Where are lambda captured variables stored?

How is it possible that this example works? It prints

6
:

#include <iostream>
#include <functional>

using namespace std;

void scopeIt(std::function<int()> &fun) {
int val = 6;
fun = [=](){return val;}; //<-- this
}

int main() {
std::function<int()> fun;

scopeIt(fun);

cout << fun();

return 0;
}


Where is the value
6
stored after
scopeIt
is done being called? If I replace the
[=]
with a
[&]
, it prints
0
instead of
6
.

Answer

It is stored within the closure, which - in your code - is then stored within std::function<int()> &fun.

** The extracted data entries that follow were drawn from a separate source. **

Organism: Candidozyma auris
Source: Gene Ontology annotations
Aspect: biological process
Evidence codes: IEA electronic annotation

Genes annotated directly (1):
- B9J08_003761: acts upstream of or within, IEA

GO term: maintenance of rDNA
Any process involved in sustaining the fidelity and copy number of rDNA repeats.
Identifier: GO:0043007
Synonyms: rDNA maintenance; ribosomal DNA maintenance
Parent terms: is a maintenance of DNA repeat elements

A lambda generates what's equivalent to an instance of a compiler generated class.

This code:

[=](){return val;}

Generates what's effectively equivalent to this... this would be the "closure":

struct UNNAMED_TYPE
{
  UNNAMED_TYPE(int val) : val(val) {}
  const int val;
  // Above, your [=] "equals/copy" syntax means "find what variables
  //           are needed by the lambda and copy them into this object"

  int operator() () const { return val; }
  // Above, here is the code you provided

} (val);
// ^^^ note that this DECLARED type is being INSTANTIATED (constructed) too!!